Matanya kini telah menangkap sosok Nhika yang berdiri di balik jeruji besi.


"Justin," Nhika menyambut Justin dengan senyum dan sinar mata bahagia.
Justin meletakkan apinya di tepi lorong.
"Bagaimana kau bisa tahu aku disini? Dan tentang Dillan,"
"Aku tahu itu," Justin menatap Nhika lekat-lekat kemudian memeriksa jeruji besi yang memisahkan keduanya.
"mundurlah," kata Justin seraya menarik diri beberapa langkah ke belakang, Nhika menurut. "Ada apa dengan Dillan? " Justin bertanya sembari memperhatikan Dillan yang tergeletak tak berdaya di dalam sana.
"Aku tidak tahu. Sepertinya dia terluka parah."
"Wesbaj mukhan," Justin mengarahkan telapak tangan kanannya ke jeruji besi dan dalam sekejap benda itu lenyap berubah menjadi serpihan-serpihan besi kecil.
Justin bergegas menghampiri Dillan yang kini tengah terpejam. Dia jongkok di sampingnya bersama Nhika yang mulai menangis terisak.
Justin mulai memeriksa, dia menekankan ujung ibu jari tangan kanannya di tengah-tengah kening Dillan. Untuk beberapa saat dia terdiam dan memejamkan matanya. Matanya kembali terbuka dalam ketakutan, keterkejutan, kecemasan yang bercampur menjadi satu.
"Justin, dia baik-baik sajakan? " Nhika bertanya-tanya, air muka Justim membuatnya tak tenang.
"Justin! " Nhika membentak frustasi dan Justin langsung tertunduk, "Dillan, bangunlah! Katakan sesuatu!" Gadis itu menggoyang-goyangkan tubuh Dillan, "Dillan, kumohon bangun! Jangan tinggalkan aku! Aku mencintaimu! Bangunlah! Buka matamu. Dillan!"
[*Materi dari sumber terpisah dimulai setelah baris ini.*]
## Further reactions
  1-Deoxy-D-xylulose 5-phosphate + Iminoglycine + Thiocarboxy-[sulfur-carrier protein] => 2-[(2R,5Z)-2-Carboxy-4-methylthiazol-5(2H)-ylidene]ethyl phosphate. 1-Deoxy-D-xylulose 5-phosphate + Iminoglycine + Thiocarboxy-[sulfur-carrier protein] <=> 2-[(2R,5Z)-2-Carboxy-4-methylthiazol-5(2H)-ylidene]ethyl phosphate + Sulfur-carrier protein + 2 H2O (R10247, EC 2.8.1.10). Catalysed by thiazole synthase: Ga0080559_TMP3563.
  4-Amino-2-methyl-5-(phosphooxymethyl)pyrimidine => 4-Amino-5-hydroxymethyl-2-methylpyrimidine diphosphate. ATP + 4-Amino-2-methyl-5-(phosphooxymethyl)pyrimidine <=> ADP + 4-Amino-5-hydroxymethyl-2-methylpyrimidine diphosphate (R04509, EC 2.7.4.7). Catalysed by hydroxymethylpyrimidine/phosphomethylpyrimidine kinase: Ga0080559_TMP372.
  4-Amino-5-hydroxymethyl-2-methylpyrimidine diphosphate + 2-(2-Carboxy-4-methylthiazol-5-yl)ethyl phosphate => Thiamin monophosphate. 4-Amino-5-hydroxymethyl-2-methylpyrimidine diphosphate + 2-(2-Carboxy-4-methylthiazol-5-yl)ethyl phosphate <=> Thiamin monophosphate + Diphosphate + CO2 (R10712, EC 2.5.1.3). Catalysed by thiamine-phosphate pyrophosphorylase: Ga0080559_TMP3562, Ga0080559_TMP4396.
  Demethylmenaquinol => Menaquinol. Demethylmenaquinol + S-Adenosyl-L-methionine <=> Menaquinol + S-Adenosyl-L-homocysteine (R09736, EC 2.1.1.163). Catalysed by demethylmenaquinone methyltransferase / 2-methoxy-6-polyprenyl-1,4-benzoquinol methylase: Ga0080559_TMP1851.
  Coproporphyrin III => Fe-coproporphyrin III. Fe-coproporphyrin III + 2 H+ <=> Coproporphyrin III + Fe2+ (R11329, EC 4.99.1.9). Catalysed by protoporphyrin/coproporphyrin ferrochelatase: Ga0080559_TMP1934.
  3-Hydroxy-L-kynurenine => 3-Hydroxyanthranilate. 3-Hydroxy-L-kynurenine + H2O <=> 3-Hydroxyanthranilate + L-Alanine (R02668, EC 3.7.1.3). Catalysed by kynureninase: Ga0080559_TMP634.
  Glycine => Iminoglycine. Glycine + Oxygen <=> Iminoglycine + Hydrogen peroxide (R07463, EC 1.4.3.19). Catalysed by glycine oxidase: Ga0080559_TMP3159, Ga0080559_TMP3565.
  Glycine => 5-Aminolevulinate. Succinyl-CoA + Glycine <=> 5-Aminolevulinate + CoA + CO2 (R00830, EC 2.3.1.37). Catalysed by 5-aminolevulinate synthase: Ga0080559_TMP3416.
  Sirohydrochlorin => Siroheme. Siroheme + 2 H+ <=> Fe2+ + Sirohydrochlorin (R02864, EC 4.99.1.4). Catalysed by uroporphyrin-III C-methyltransferase / precorrin-2 dehydrogenase / sirohydrochlorin ferrochelatase: Ga0080559_TMP4476.
  7,8-Dihydroneopterin => 6-(Hydroxymethyl)-7,8-dihydropterin. 7,8-Dihydroneopterin <=> Glycolaldehyde + 6-(Hydroxymethyl)-7,8-dihydropterin (R03504, EC 4.1.2.25). Catalysed by 7,8-dihydroneopterin aldolase/epimerase/oxygenase: Ga0080559_TMP2957.
  6-(Hydroxymethyl)-7,8-dihydropterin => Dihydropteroate. 6-(Hydroxymethyl)-7,8-dihydropterin + 4-Aminobenzoate <=> Dihydropteroate + H2O (R03066, EC 2.5.1.15). Catalysed by dihydropteroate synthase: Ga0080559_TMP2956.
  6-Hydroxymethyl-7,8-dihydropterin diphosphate => Dihydropteroate. 6-Hydroxymethyl-7,8-dihydropterin diphosphate + 4-Aminobenzoate <=> Diphosphate + Dihydropteroate (R03067, EC 2.5.1.15). Catalysed by dihydropteroate synthase: Ga0080559_TMP2956.
  Dihydropteroate => Dihydrofolate. ATP + Dihydropteroate + L-Glutamate <=> ADP + Orthophosphate + Dihydrofolate (R02237, EC 6.3.2.12, 6.3.2.17). Catalysed by dihydrofolate synthase / folylpolyglutamate synthase: Ga0080559_TMP2039.
  D-Glucose 1-phosphate => UDP-glucose. UTP + D-Glucose 1-phosphate <=> Diphosphate + UDP-glucose (R00289, EC 2.7.7.9). Catalysed by UTP--glucose-1-phosphate uridylyltransferase: Ga0080559_TMP1659, Ga0080559_TMP4077.
  UDP-glucose => UDP-glucuronate. UDP-glucose + H2O + 2 NAD+ <=> UDP-glucuronate + 2 NADH + 2 H+ (R00286, EC 1.1.1.22). Catalysed by UDPglucose 6-dehydrogenase: Ga0080559_TMP5144, Ga0080559_TMP5239.
  L-Gulonate => L-Gulono-1,4-lactone. L-Gulono-1,4-lactone + H2O <=> L-Gulonate (R02933, EC 3.1.1.17). Catalysed by gluconolactonase: Ga0080559_TMP4109.
  Thiamin monophosphate => Thiamine. Thiamin monophosphate + H2O <=> Thiamine + Orthophosphate (R02135, EC 3.1.3.1). Catalysed by alkaline phosphatase: Ga0080559_TMP3297.
  Dethiobiotin => Biotin. Dethiobiotin + Sulfur donor + 2 S-Adenosyl-L-methionine + 2 e- + 2 H+ <=> Biotin + 2 L-Methionine + 2 5'-Deoxyadenosine (R01078, EC 2.8.1.6). Catalysed by biotin synthase: Ga0080559_TMP4606.
  3-Aminopropanal => beta-Alanine. 3-Aminopropanal + NAD+ + H2O <=> beta-Alanine + NADH + H+ (R00904, EC 1.2.1.3). Catalysed by aldehyde dehydrogenase (NAD+): Ga0080559_TMP1249, Ga0080559_TMP1503, Ga0080559_TMP3177, Ga0080559_TMP3323, Ga0080559_TMP3968, Ga0080559_TMP4188.
  7,8-Dihydroneopterin 3'-triphosphate => 7,8-Dihydroneopterin. 7,8-Dihydroneopterin 3'-triphosphate + 3 H2O <=> 7,8-Dihydroneopterin + 3 Orthophosphate (R04620, EC 3.1.3.1). Catalysed by alkaline phosphatase: Ga0080559_TMP3297.
  Chorismate => 4-Amino-4-deoxychorismate. Chorismate + L-Glutamine <=> 4-Amino-4-deoxychorismate + L-Glutamate (R01716, EC 2.6.1.85). Catalysed by para-aminobenzoate synthetase component I: Ga0080559_TMP575.
  4-Amino-4-deoxychorismate => 4-Aminobenzoate. 4-Amino-4-deoxychorismate <=> 4-Aminobenzoate + Pyruvate (R05553, EC 4.1.3.38). Catalysed by 4-amino-4-deoxychorismate lyase: Ga0080559_TMP574.
  Phylloquinone => Phylloquinol. Phylloquinone + NADH + H+ <=> Phylloquinol + NAD+ (R03816, EC 1.6.5.2). Catalysed by NAD(P)H dehydrogenase (quinone): Ga0080559_TMP4054, Ga0080559_TMP5079.
  Heme => Heme O. Heme + H2O + trans,trans-Farnesyl diphosphate <=> Heme O + Diphosphate (R07411, EC 2.5.1.141). Catalysed by heme o synthase: Ga0080559_TMP3195.
  Heme O => Heme A. Heme O + H2O + 2 Acceptor <=> Heme A + 2 Reduced acceptor (R07412, EC 1.17.99.9). Catalysed by heme a synthase: Ga0080559_TMP4393.
  GTP => 7,8-Dihydroneopterin 3'-triphosphate. GTP + H2O <=> 7,8-Dihydroneopterin 3'-triphosphate + Formate (R00424, EC 3.5.4.16). Catalysed by GTP cyclohydrolase IB: Ga0080559_TMP3275.
  4-Methyl-5-(2-phosphooxyethyl)thiazole + 4-Amino-5-hydroxymethyl-2-methylpyrimidine diphosphate => Thiamin monophosphate. 4-Amino-5-hydroxymethyl-2-methylpyrimidine diphosphate + 4-Methyl-5-(2-phosphooxyethyl)thiazole <=> Diphosphate + Thiamin monophosphate (R03223, EC 2.5.1.3). Catalysed by thiamine-phosphate pyrophosphorylase: Ga0080559_TMP3562, Ga0080559_TMP4396.
  Menaquinone => Menaquinol. Menaquinone + H+ + NADH <=> Menaquinol + NAD+ (R02964, EC 1.6.5.2). Catalysed by NAD(P)H dehydrogenase (quinone): Ga0080559_TMP4054, Ga0080559_TMP5079.
  NAD+ => NADP+. ATP + NAD+ <=> ADP + NADP+ (R00104, EC 2.7.1.23). Catalysed by NAD+ kinase: Ga0080559_TMP3174.
  Tetrahydrofolate <=> THF-L-glutamate. ATP + Tetrahydrofolate + L-Glutamate <=> ADP + Orthophosphate + THF-L-glutamate (R00942, EC 6.3.2.17). Catalysed by dihydrofolate synthase / folylpolyglutamate synthase: Ga0080559_TMP2039.
  UDP-glucuronate <=> UDP-D-galacturonate (R01385, EC 5.1.3.6). Catalysed by UDP-glucuronate 4-epimerase: Ga0080559_TMP5129, Ga0080559_TMP5145.
  Thiamine => 5-(2-Hydroxyethyl)-4-methylthiazole + 4-Amino-5-hydroxymethyl-2-methylpyrimidine. Thiamine + H2O <=> 4-Amino-5-hydroxymethyl-2-methylpyrimidine + 5-(2-Hydroxyethyl)-4-methylthiazole + H+ (R02133, EC 3.5.99.2). Catalysed by thiaminase (transcriptional activator TenA): Ga0080559_TMP3559.
  4-Amino-5-hydroxymethyl-2-methylpyrimidine => 4-Amino-2-methyl-5-(phosphooxymethyl)pyrimidine. ATP + 4-Amino-5-hydroxymethyl-2-methylpyrimidine <=> ADP + 4-Amino-2-methyl-5-(phosphooxymethyl)pyrimidine (R03471, EC 2.7.1.49). Catalysed by hydroxymethylpyrimidine/phosphomethylpyrimidine kinase: Ga0080559_TMP372.
  Enzyme N6-(dihydrolipoyl)lysine <=> Enzyme N6-(lipoyl)lysine. Enzyme N6-(dihydrolipoyl)lysine + NAD+ <=> Enzyme N6-(lipoyl)lysine + NADH + H+ (R07618, EC 1.8.1.4). Catalysed by dihydrolipoyl dehydrogenase: Ga0080559_TMP1150, Ga0080559_TMP1691, Ga0080559_TMP4733.
  Pyridoxal <=> Pyridoxal phosphate. ATP + Pyridoxal <=> ADP + Pyridoxal phosphate (R00174, EC 2.7.1.35). Catalysed by pyridoxine kinase: Ga0080559_TMP4616.
  L-Methionine => S-Adenosyl-L-methionine. Orthophosphate + Diphosphate + S-Adenosyl-L-methionine <=> ATP + L-Methionine + H2O (R00177, EC 2.5.1.6). Catalysed by S-adenosylmethionine synthetase: Ga0080559_TMP677.
  Nicotinamide => Nicotinate. Nicotinamide + H2O <=> Nicotinate + Ammonia (R01268, EC 3.5.1.19). Catalysed by nicotinamidase/pyrazinamidase: Ga0080559_TMP1723.
  Nicotinate => Nicotinate D-ribonucleotide. Nicotinate D-ribonucleotide + Diphosphate + ADP + Orthophosphate <=> Nicotinate + 5-Phospho-alpha-D-ribose 1-diphosphate + ATP + H2O + H+ (R01724, EC 6.3.4.21). Catalysed by nicotinate phosphoribosyltransferase: Ga0080559_TMP1721.
  Cob(I)alamin => Cobamide coenzyme. ATP + Cob(I)alamin <=> Triphosphate + Cobamide coenzyme (R01492, EC 2.5.1.17). Catalysed by cob(I)alamin adenosyltransferase: Ga0080559_TMP1483; cob(I)alamin adenosyltransferase: Ga0080559_TMP4819.
  Pyridoxine <=> Pyridoxine phosphate. ATP + Pyridoxine <=> ADP + Pyridoxine phosphate (R01909, EC 2.7.1.35). Catalysed by pyridoxine kinase: Ga0080559_TMP4616.
  L-Cysteine => [Enzyme]-S-sulfanylcysteine. [Enzyme]-cysteine + L-Cysteine <=> [Enzyme]-S-sulfanylcysteine + L-Alanine (R07460, EC 2.8.1.7). Catalysed by cysteine desulfurase: Ga0080559_TMP4728.
  THF-polyglutamate <=> THF-polyglutamate. ATP + THF-polyglutamate(n) + L-Glutamate <=> ADP + Orthophosphate + THF-polyglutamate(n+1) (R04241, EC 6.3.2.17). Catalysed by dihydrofolate synthase / folylpolyglutamate synthase: Ga0080559_TMP2039.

"Nhika hentikan!" Justin membentak.
"Tidak! Dillan harus bangun, dia,"
"Dia masih hidup! Aku bisa menyembuhkannya!" kalimat Justin berhasil membuat Nhika tenang. Dengan wajah kacau dia menatap Justin, sorot matanya seakan akan bertanya apakah Justin tidak bercanda.
Sejenak Justin mengalihkan perhatiannya kesana kemari, menghirup napas dalam dalam kemudian mengangguk lemah.
"Pangku kepalanya," Justin membenarkan posisi duduknya dan memberi instruksi pada Nhika. Sebuah keputusan besar telah dia ambil, dia pikir itulah yang terbaik.